Glycogen biosynthesis in Tenebrionibacter intestinalis

Class: Glycan biosynthesis. Proteins placed by automatic annotation (unreviewed entries).

Member: glucose-1-phosphate adenylyltransferase (EC 2.7.7.27). Genes: glgC (JJB97_15060, A0A8K0XXI6)
  alpha-D-glucose 1-phosphate + ATP + H(+) = ADP-alpha-D-glucose + diphosphate [RHEA:12120]
Member: starch synthase (EC 2.4.1.21). Genes: glgA (JJB97_15055, A0A8K0V814)
  [(1->4)-alpha-D-glucosyl](n) + ADP-alpha-D-glucose = [(1->4)-alpha-D-glucosyl](n+1) + ADP + H(+) [RHEA:18189]
Other members. Genes: glgB (JJB97_15070, A0A8K0XYQ2)
Glycogen biosynthesis in Enterocloster bolteae 90A9

Class: Glycan biosynthesis. Proteins placed by automatic annotation (unreviewed entries).

Member: glucose-1-phosphate adenylyltransferase (EC 2.7.7.27). Genes: glgC (HMPREF1085_04422, R0BEX9), glgC (HMPREF1085_01864, R0C3F8)
  alpha-D-glucose 1-phosphate + ATP + H(+) = ADP-alpha-D-glucose + diphosphate [RHEA:12120]
Member: starch synthase (EC 2.4.1.21). Genes: glgA (HMPREF1085_02444, R0C371)
  [(1->4)-alpha-D-glucosyl](n) + ADP-alpha-D-glucose = [(1->4)-alpha-D-glucosyl](n+1) + ADP + H(+) [RHEA:18189]
Other members. Genes: glgB (HMPREF1085_04368, R0A5P4), glgB (HMPREF1085_03831, R0A7L4)
Organism: Salegentibacter mishustinae. Proteins placed by automatic annotation (unreviewed entries).

Member: starch synthase (EC 2.4.1.21). Genes: glgA (APR42_09480, A0A0Q9Z582)
  [(1->4)-alpha-D-glucosyl](n) + ADP-alpha-D-glucose = [(1->4)-alpha-D-glucosyl](n+1) + ADP + H(+) [RHEA:18189]
Other members. Genes: glgB (APR42_09470, A0A0Q9ZF67)

Pathway: glycogen biosynthesis (glycan biosynthesis) in Salegentibacter mishustinae.
Organism: Miscanthus sinensis
Source: MapMan bin assignment (PLAZA 5.0)

Arginase (2):
Misin11G003600, Misin12G005200

Urease (1):
Misin16G076300

Urease accessory protein activities (7):
Misin07G052800, Misin08G053400, Misin16G230400, Misin07G055900, Misin17G242900, Misin08G060100, Misin07G052700

MapMan bin: Amino acid metabolism > degradation > arginine
Identifier: 4.2.1
Parent terms: is a Amino acid metabolism > degradation
Child terms with annotated genes: Amino acid metabolism > degradation > arginine > arginase (2); Amino acid metabolism > degradation > arginine > urease (1); Amino acid metabolism > degradation > arginine > urease accessory protein activities (7)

* EXERCISE BRIEF: Each record must be returned exactly as it is written.

* SOLUTION TO THIS PROBLEM:
Glycogen biosynthesis in Tenebrionibacter intestinalis

Class: Glycan biosynthesis. Proteins placed by automatic annotation (unreviewed entries).

Member: glucose-1-phosphate adenylyltransferase (EC 2.7.7.27). Genes: glgC (JJB97_15060, A0A8K0XXI6)
  alpha-D-glucose 1-phosphate + ATP + H(+) = ADP-alpha-D-glucose + diphosphate [RHEA:12120]
Member: starch synthase (EC 2.4.1.21). Genes: glgA (JJB97_15055, A0A8K0V814)
  [(1->4)-alpha-D-glucosyl](n) + ADP-alpha-D-glucose = [(1->4)-alpha-D-glucosyl](n+1) + ADP + H(+) [RHEA:18189]
Other members. Genes: glgB (JJB97_15070, A0A8K0XYQ2)
Glycogen biosynthesis in Enterocloster bolteae 90A9

Class: Glycan biosynthesis. Proteins placed by automatic annotation (unreviewed entries).

Member: glucose-1-phosphate adenylyltransferase (EC 2.7.7.27). Genes: glgC (HMPREF1085_04422, R0BEX9), glgC (HMPREF1085_01864, R0C3F8)
  alpha-D-glucose 1-phosphate + ATP + H(+) = ADP-alpha-D-glucose + diphosphate [RHEA:12120]
Member: starch synthase (EC 2.4.1.21). Genes: glgA (HMPREF1085_02444, R0C371)
  [(1->4)-alpha-D-glucosyl](n) + ADP-alpha-D-glucose = [(1->4)-alpha-D-glucosyl](n+1) + ADP + H(+) [RHEA:18189]
Other members. Genes: glgB (HMPREF1085_04368, R0A5P4), glgB (HMPREF1085_03831, R0A7L4)
Organism: Salegentibacter mishustinae. Proteins placed by automatic annotation (unreviewed entries).

Member: starch synthase (EC 2.4.1.21). Genes: glgA (APR42_09480, A0A0Q9Z582)
  [(1->4)-alpha-D-glucosyl](n) + ADP-alpha-D-glucose = [(1->4)-alpha-D-glucosyl](n+1) + ADP + H(+) [RHEA:18189]
Other members. Genes: glgB (APR42_09470, A0A0Q9ZF67)

Pathway: glycogen biosynthesis (glycan biosynthesis) in Salegentibacter mishustinae.
Organism: Miscanthus sinensis
Source: MapMan bin assignment (PLAZA 5.0)

Arginase (2):
Misin11G003600, Misin12G005200

Urease (1):
Misin16G076300

Urease accessory protein activities (7):
Misin07G052800, Misin08G053400, Misin16G230400, Misin07G055900, Misin17G242900, Misin08G060100, Misin07G052700

MapMan bin: Amino acid metabolism > degradation > arginine
Identifier: 4.2.1
Parent terms: is a Amino acid metabolism > degradation
Child terms with annotated genes: Amino acid metabolism > degradation > arginine > arginase (2); Amino acid metabolism > degradation > arginine > urease (1); Amino acid metabolism > degradation > arginine > urease accessory protein activities (7)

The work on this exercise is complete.